### Directions:
Would you please return every line from the listing that contains the word "Resource"?

### Recorded data:
# Tricellular tight junction

Organism: Homo sapiens
Source: Enrichr library Jensen COMPARTMENTS
Set type: proteins located in a subcellular compartment
Resource: http://compartments.jensenlab.org/

Genes (20):
- POU3F4 (POU class 3 homeobox 4)
- TMEM38A (transmembrane protein 38A)
- KRT5 (keratin 5)
- CLDN5 (claudin 5)
- MAPK9 (mitogen-activated protein kinase 9)
- OCLN (occludin)
- ILDR2 (immunoglobulin like domain containing receptor 2)
- CLDN19 (claudin 19)
- MAPK10 (mitogen-activated protein kinase 10)
- TWIST2 (twist family bHLH transcription factor 2)
- MARVELD2 (MARVEL domain containing 2)
- MARVELD3 (MARVEL domain containing 3)
- JAM3 (junctional adhesion molecule 3)
- TJP1 (tight junction protein 1)
- TCOF1 (treacle ribosome biogenesis factor 1)
- CLDN1 (claudin 1)
- ILDR1 (immunoglobulin like domain containing receptor 1)
- CLDN3 (claudin 3)
- CDH1 (cadherin 1)
- MARVELD1 (MARVEL domain containing 1)
Organism: Mus musculus
Source: Enrichr library miRTarBase 2017
Set type: experimentally supported targets of a microRNA
Resource: http://mirtarbase.mbc.nctu.edu.tw/

Genes (9):
- Chst15 (carbohydrate sulfotransferase 15)
- Dhx8 (DEAH-box helicase 8)
- Fhip2b (FHF complex subunit HOOK interacting protein 2B)
- Hlcs (holocarboxylase synthetase (biotin- [propriony-Coenzyme A-carboxylase (ATP-hydrolysing)] ligase))
- Ndor1 (NADPH dependent diflavin oxidoreductase 1)
- Nus1 (NUS1 dehydrodolichyl diphosphate synthase subunit)
- Ppp6r1 (protein phosphatase 6, regulatory subunit 1)
- Sema3e (sema domain, immunoglobulin domain (Ig), short basic domain, secreted, (semaphorin) 3E)
- Zdhhc24 (zinc finger, DHHC domain containing 24)

Gene set: mmu-miR-3104-3p
APP
Homo sapiens, miEAA, NPInter mature

microRNAs (261):
hsa-miR-100-3p, hsa-miR-101-3p, hsa-miR-105-3p, hsa-miR-106a-3p, hsa-miR-106b-3p, hsa-miR-10a-3p, hsa-miR-1183, hsa-miR-1184, hsa-miR-1205, hsa-miR-1206, hsa-miR-1225-3p, hsa-miR-1245a, hsa-miR-1246, hsa-miR-125b-1-3p, hsa-miR-125b-2-3p, hsa-miR-126-3p, hsa-miR-1260a, hsa-miR-1260b, hsa-miR-1264, hsa-miR-1270, hsa-miR-1276, hsa-miR-128-3p, hsa-miR-1283, hsa-miR-1284, hsa-miR-1297,
hsa-miR-1303, hsa-miR-1323, hsa-miR-139-3p, hsa-miR-142-3p, hsa-miR-144-3p, hsa-miR-145-3p, hsa-miR-146a-3p, hsa-miR-147a, hsa-miR-148a-3p, hsa-miR-149-3p, hsa-miR-151a-3p, hsa-miR-153-3p, hsa-miR-1538, hsa-miR-154-3p, hsa-miR-15a-3p, hsa-miR-15b-3p, hsa-miR-16-1-3p, hsa-miR-16-2-3p, hsa-miR-17-3p, hsa-miR-181a-3p, hsa-miR-185-3p, hsa-miR-186-3p, hsa-miR-188-3p, hsa-miR-1908-5p, hsa-miR-190a-5p,
hsa-miR-190b-5p, hsa-miR-1915-3p, hsa-miR-193a-3p, hsa-miR-193b-3p, hsa-miR-195-3p, hsa-miR-199a-3p, hsa-miR-199b-3p, hsa-miR-19a-3p, hsa-miR-19b-1-5p, hsa-miR-19b-2-5p, hsa-miR-200a-3p, hsa-miR-200b-3p, hsa-miR-200c-3p, hsa-miR-202-3p, hsa-miR-203a-3p, hsa-miR-205-3p, hsa-miR-2052, hsa-miR-2054, hsa-miR-20a-3p, hsa-miR-20b-3p, hsa-miR-21-3p, hsa-miR-216a-3p, hsa-miR-216b-5p, hsa-miR-223-3p, hsa-miR-26a-1-3p,
hsa-miR-26a-2-3p, hsa-miR-26b-3p, hsa-miR-27a-3p, hsa-miR-27b-3p, hsa-miR-296-3p, hsa-miR-297, hsa-miR-298, hsa-miR-300, hsa-miR-302a-3p, hsa-miR-302b-3p, hsa-miR-302c-3p, hsa-miR-302d-3p, hsa-miR-302e, hsa-miR-31-3p, hsa-miR-3117-3p, hsa-miR-3120-3p, hsa-miR-3123, hsa-miR-3127-5p, hsa-miR-3138, hsa-miR-3143, hsa-miR-3145-3p, hsa-miR-3146, hsa-miR-3148, hsa-miR-3153, hsa-miR-3154,
hsa-miR-3156-5p, hsa-miR-3159, hsa-miR-3161, hsa-miR-3163, hsa-miR-3165, hsa-miR-3166, hsa-miR-3169, hsa-miR-3170, hsa-miR-3171, hsa-miR-3183, hsa-miR-3184-5p, hsa-miR-32-3p, hsa-miR-323a-3p, hsa-miR-324-3p, hsa-miR-328-3p, hsa-miR-330-3p, hsa-miR-335-3p, hsa-miR-337-3p, hsa-miR-338-3p, hsa-miR-33a-3p, hsa-miR-345-5p, hsa-miR-34a-3p, hsa-miR-362-3p, hsa-miR-363-3p, hsa-miR-365a-3p,
hsa-miR-369-3p, hsa-miR-372-3p, hsa-miR-373-3p, hsa-miR-374a-3p, hsa-miR-374b-3p, hsa-miR-374c-5p, hsa-miR-375-3p, hsa-miR-379-3p, hsa-miR-380-3p, hsa-miR-381-3p, hsa-miR-382-3p, hsa-miR-383-5p, hsa-miR-384, hsa-miR-409-3p, hsa-miR-411-3p, hsa-miR-423-3p, hsa-miR-424-3p, hsa-miR-4268, hsa-miR-4269, hsa-miR-4272, hsa-miR-4274, hsa-miR-4279, hsa-miR-4280, hsa-miR-4283, hsa-miR-4288,
hsa-miR-429, hsa-miR-4297, hsa-miR-4302, hsa-miR-4306, hsa-miR-4307, hsa-miR-431-3p, hsa-miR-4311, hsa-miR-432-3p, hsa-miR-4320, hsa-miR-4325, hsa-miR-4465, hsa-miR-448, hsa-miR-452-3p, hsa-miR-4644, hsa-miR-466, hsa-miR-485-3p, hsa-miR-486-3p, hsa-miR-487b-3p, hsa-miR-488-3p, hsa-miR-490-3p, hsa-miR-493-3p, hsa-miR-495-3p, hsa-miR-497-3p, hsa-miR-498-5p, hsa-miR-499a-3p,
hsa-miR-500a-3p, hsa-miR-500b-5p, hsa-miR-501-3p, hsa-miR-502-3p, hsa-miR-509-3-5p, hsa-miR-509-3p, hsa-miR-513b-5p, hsa-miR-518a-3p, hsa-miR-518b, hsa-miR-518c-3p, hsa-miR-518d-3p, hsa-miR-518f-3p, hsa-miR-519d-3p, hsa-miR-520a-3p, hsa-miR-520b-3p, hsa-miR-520c-3p, hsa-miR-520d-3p, hsa-miR-520e-3p, hsa-miR-520f-3p, hsa-miR-526b-3p, hsa-miR-532-3p, hsa-miR-545-3p, hsa-miR-548a-5p, hsa-miR-548b-3p, hsa-miR-548c-3p,
hsa-miR-548d-3p, hsa-miR-548f-3p, hsa-miR-548h-5p, hsa-miR-548i, hsa-miR-548j-5p, hsa-miR-548k, hsa-miR-548l, hsa-miR-548n, hsa-miR-548o-3p, hsa-miR-548t-5p, hsa-miR-548w, hsa-miR-551b-3p, hsa-miR-553, hsa-miR-559, hsa-miR-562, hsa-miR-570-3p, hsa-miR-576-3p, hsa-miR-577, hsa-miR-580-3p, hsa-miR-581, hsa-miR-582-3p, hsa-miR-583, hsa-miR-586, hsa-miR-590-3p, hsa-miR-600,
hsa-miR-607, hsa-miR-610, hsa-miR-620, hsa-miR-624-3p, hsa-miR-629-3p, hsa-miR-632, hsa-miR-634, hsa-miR-641, hsa-miR-644a, hsa-miR-646, hsa-miR-654-3p, hsa-miR-655-3p, hsa-miR-660-5p, hsa-miR-661, hsa-miR-662, hsa-miR-663a, hsa-miR-664a-3p, hsa-miR-665, hsa-miR-668-3p, hsa-miR-6835-3p, hsa-miR-6838-5p, hsa-miR-7-1-3p, hsa-miR-7-2-3p, hsa-miR-767-3p, hsa-miR-769-3p,
hsa-miR-770-5p, hsa-miR-802, hsa-miR-873-5p, hsa-miR-877-3p, hsa-miR-885-3p, hsa-miR-888-3p, hsa-miR-892b, hsa-miR-9-3p, hsa-miR-922, hsa-miR-93-3p, hsa-miR-96-3p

### Expected output:
Resource: http://compartments.jensenlab.org/
Resource: http://mirtarbase.mbc.nctu.edu.tw/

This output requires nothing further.